Dieci euro per entrare nel mondo Pdl. Una somma simbolica (e ridotta dai 25 di partenza) per una “rivoluzione” che, sulla scia della campagna lanciata dal neo coordinatore nazionale, Alfano, adesso prende piede anche nella nuova provincia. “Amministriamo sette città su dieci della Bat – dice il coordinatore provinciale Francesco Ventola – e questa è già un’ottima base di partenza. Poi confidiamo nell’entusiasmo della gente, come le recenti elezioni in Molise hanno dimostrato. La gente premia chi lavora e non chi fa demagogia, adesso è il momento di coinvolgerli nel rush finale del tesseramento”.

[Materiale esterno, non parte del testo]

Glossophaga longirostris: curated Gene Ontology annotations
Source: UniProt-GOA
Evidence codes: ISS sequence or structural similarity

mitochondrial inner membrane (cellular component, GO:0005743)
- MT-CYB (Cytochrome b): located in, ISS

Questa, infatti, è la settimana finale dell’operazione e, secondo quanto riferisce il coordinatore regionale, Francesco Amoruso, “questi saranno i giorni delle adesioni individuali e non più cumulative, quelle cui teniamo di più. La chiuderemo lunedì a Foggia con la presenza del ministro Fitto. Quali obiettivi numerici? Non ce ne siamo posti, ma confidiamo su risultati importanti che ci garantiscano una struttura finalmente completa al partito: finisce l’era dei nominati, inizia quella del consenso maturato dalla base: chi rappresenterà il partito sarà eletto dalla base del partito, gli altri lavoreranno fedelmente nelle strutture del partito. I tempi saranno serrati e l’ultimo tassello, cui teniamo di più, saranno i coordinamenti cittadini”.
E su Trani, in particolare, sempre Amoruso pone in risalto il fatto che “sarà uno dei quattro capoluoghi di provincia che andrà alle urne l’anno prossimo e, quindi, la campagna sarà impegnativa. Il quadro di partenza è semplice, perché c’è una doppia amministrazione Tarantini che si conclude e, quindi si va alla sua successione. Al momento l’orientamento nazionale è per le primarie, ma nulla esclude che si prenda atto di una scelta ampiamente condivisa dalla base. Ma sottoporsi alle primarie fa bene, e non questione di Dna che abbiamo o non abbiamo: tenere conto delle indicazioni della gente oggi è il fondamento della politica. E non dimentichiamo che i candidati sindaco sono l’espressione di una coalizione, quindi noi non imporremo nulla ad alcuno”.
Questo è quanto affermato nel corso della conferenza stampa tenutasi questa mattina nella sede di Trani del Pdl. Assente l’europarlamentare, Sergio Silvestris, come pure il sindaco, Pinuccio Tarantini, la partita ha avuto comunque inizio. Chissà quando e quale sarà il risultato.